Vor knapp zwei Wochen beginnt das Saarland mit einem umstrittenen Corona-Modellversuch. Kunden dürfen Fitnessstudios und Außengastronomie bei Vorlage eines negativen Schnelltests besuchen. Nun verschärft das Bundesland seine Maßnahmen. Ein Ende des Modellprojekts bedeutet das aber nicht.

Das Saarland verschärft seine Corona-Maßnahmen für die Modellregion wegen des "gesteigerten Infektionsgeschehens" leicht. In allen Bereichen, wo bisher eine Pflicht zur Mund-Nasen-Bedeckung bestand, sei ab Montag eine medizinische Maske Pflicht, teilte Regierungschef Tobias Hans von der CDU mit. Bei der Testpflicht in der Außengastronomie, Theater und Konzerten gebe es dann keine Ausnahmen mehr. An Grund- und Förderschulen werde zudem eine Testpflicht vorbereitet.

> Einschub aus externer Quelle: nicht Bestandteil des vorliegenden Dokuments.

Lactobacillus parabuchneri strain FAM23169 (Tjmoutinho/Lactobacillus): One carbon pool by folate
Organism: Lentilactobacillus parabuchneri
11 reactions and 7 genes.
The model file names no subsystems; reactions are grouped by the subsystem or pathway that their identifiers have in BiGG, VMH, KEGG or MetaCyc.

1. 5-methyltetrahydrofolate:NADP+ oxidoreductase (rxn00910_c), EC 1.5.1.20
   NADP + 5-Methyltetrahydrofolate ⇌ NADPH + H+ + 5-10-Methylenetetrahydrofolate  (cytosol)
   Genes: 152331_._28_._peg_._564

2. 5,10-methylenetetrahydrofolate:NADP+ oxidoreductase (rxn00907_c), EC 1.5.1.5
   NADP + 5-10-Methylenetetrahydrofolate ⇌ NADPH + 5-10-Methenyltetrahydrofolate  (cytosol)
   Genes: 152331_._28_._peg_._2258 and 152331_._28_._peg_._2258

3. 5,10-Methenyltetrahydrofolate 5-hydrolase(decyclizing) (rxn01211_c), EC 3.5.4.9
   H2O + 5-10-Methenyltetrahydrofolate ⇌ H+ + 10-Formyltetrahydrofolate  (cytosol)
   Genes: 152331_._28_._peg_._2322 or (152331_._28_._peg_._2258 and 152331_._28_._peg_._2258)

4. Formate:tetrahydrofolate ligase (ADP-forming) (rxn00690_c), EC 6.3.4.3
   ATP + Formate + Tetrahydrofolate ⇌ ADP + Phosphate + 10-Formyltetrahydrofolate  (cytosol)
   Genes: 152331_._28_._peg_._2322

5. rxn03005 (rxn03005_c), EC 2.1.2.2
   2 H+ + Tetrahydrofolate + N-Formyl-GAR ⇌ H2O + 5-10-Methenyltetrahydrofolate + GAR  (cytosol)
   Genes: 152331_._28_._peg_._517

6. S-Aminomethyldihydrolipoylprotein:(6S)-tetrahydrofolate aminomethyltransferase (ammonia-forming) (rxn01652_c), EC 2.1.2.10
   H2O + 5-10-Methenyltetrahydrofolate ⇌ H+ + 5-Formyltetrahydrofolate  (cytosol)
   Genes: 152331_._28_._peg_._517

7. 5-Formyltetrahydrofolate:L-glutamate N-formiminotransferase (rxn02283_c), EC 2.1.2.5
   L-Glutamate + 5-Formyltetrahydrofolate ⇌ H+ + Tetrahydrofolate + N-Formyl-L-glutamate  (cytosol)
   Genes: 152331_._28_._peg_._2270

8. 5,6,7,8-Tetrahydrofolate:NADP+ oxidoreductase (rxn00686_c), EC 1.5.1.3
   NADP + Tetrahydrofolate ⇌ NADPH + H+ + Dihydrofolate  (cytosol)
   Genes: 152331_._28_._peg_._2354

9. Dihydrofolate:NADP+ oxidoreductase (rxn01602_c), EC 1.5.1.3
   NADP + Dihydrofolate ⇌ NADPH + H+ + Folate  (cytosol)
   Genes: 152331_._28_._peg_._2354

10. 5-Formyltetrahydrofolate cyclo-ligase (ADP-forming) (rxn01653_c), EC 6.3.3.2
   ATP + 5-Formyltetrahydrofolate → ADP + Phosphate + 5-10-Methenyltetrahydrofolate  (cytosol)
   Genes: 152331_._28_._peg_._2236

11. 5-methyltetrahydrofolate:NAD+ oxidoreductase (rxn04954_c), EC 1.5.1.20
   NAD + 5-Methyltetrahydrofolate ⇌ NADH + H+ + 5-10-Methylenetetrahydrofolate  (cytosol)
   Genes: 152331_._28_._peg_._564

Nach Angaben des Robert-Koch-Instituts vom Samstag stieg die Zahl der Neuinfizierten im Saarland um 137 auf 34.434. Die Sieben-Tage-Inzidenz lag bei 114. Die Regierung erklärte, es bleibe bei der bisherigen Ampelstufe gelb. Hans rief dazu auf, weiterhin Kontakte im privaten wie auch im beruflichen Bereich "deutlich" zu reduzieren und insbesondere auf eine breitangelegte Testung zu setzen.

Seit dem 6. April läuft im Saarland ein bundesweit beachtetes Modellprojekt, das auf Öffnungen auf der Basis von Schnelltests setzt. Neben der Außengastronomie durften unter anderem auch Fitnessstudios und Theater wieder öffnen - für jene, die einen tagesaktuellen negativen Test vorlegen können. Zudem dürfen sich draußen bis zu zehn Menschen treffen. Bei hohen Inzidenzen sollen Öffnungsschritte wieder rückgängig gemacht werden.

"Unser Saarland-Modell war nie als ein reines Lockerungsmodell gedacht", betonte Regierungschef Hans. "Vielmehr ist und bleibt es ein Steuerungsmodell, das auf eine langfristige Strategie setzt und anhand eines Ampelsystems flexibel und verantwortungsvoll auf die jeweilige Infektionsentwicklung reagiert." Bei einer Überlastung des Gesundheitssystems werde die Ampelstufe rot aktiviert.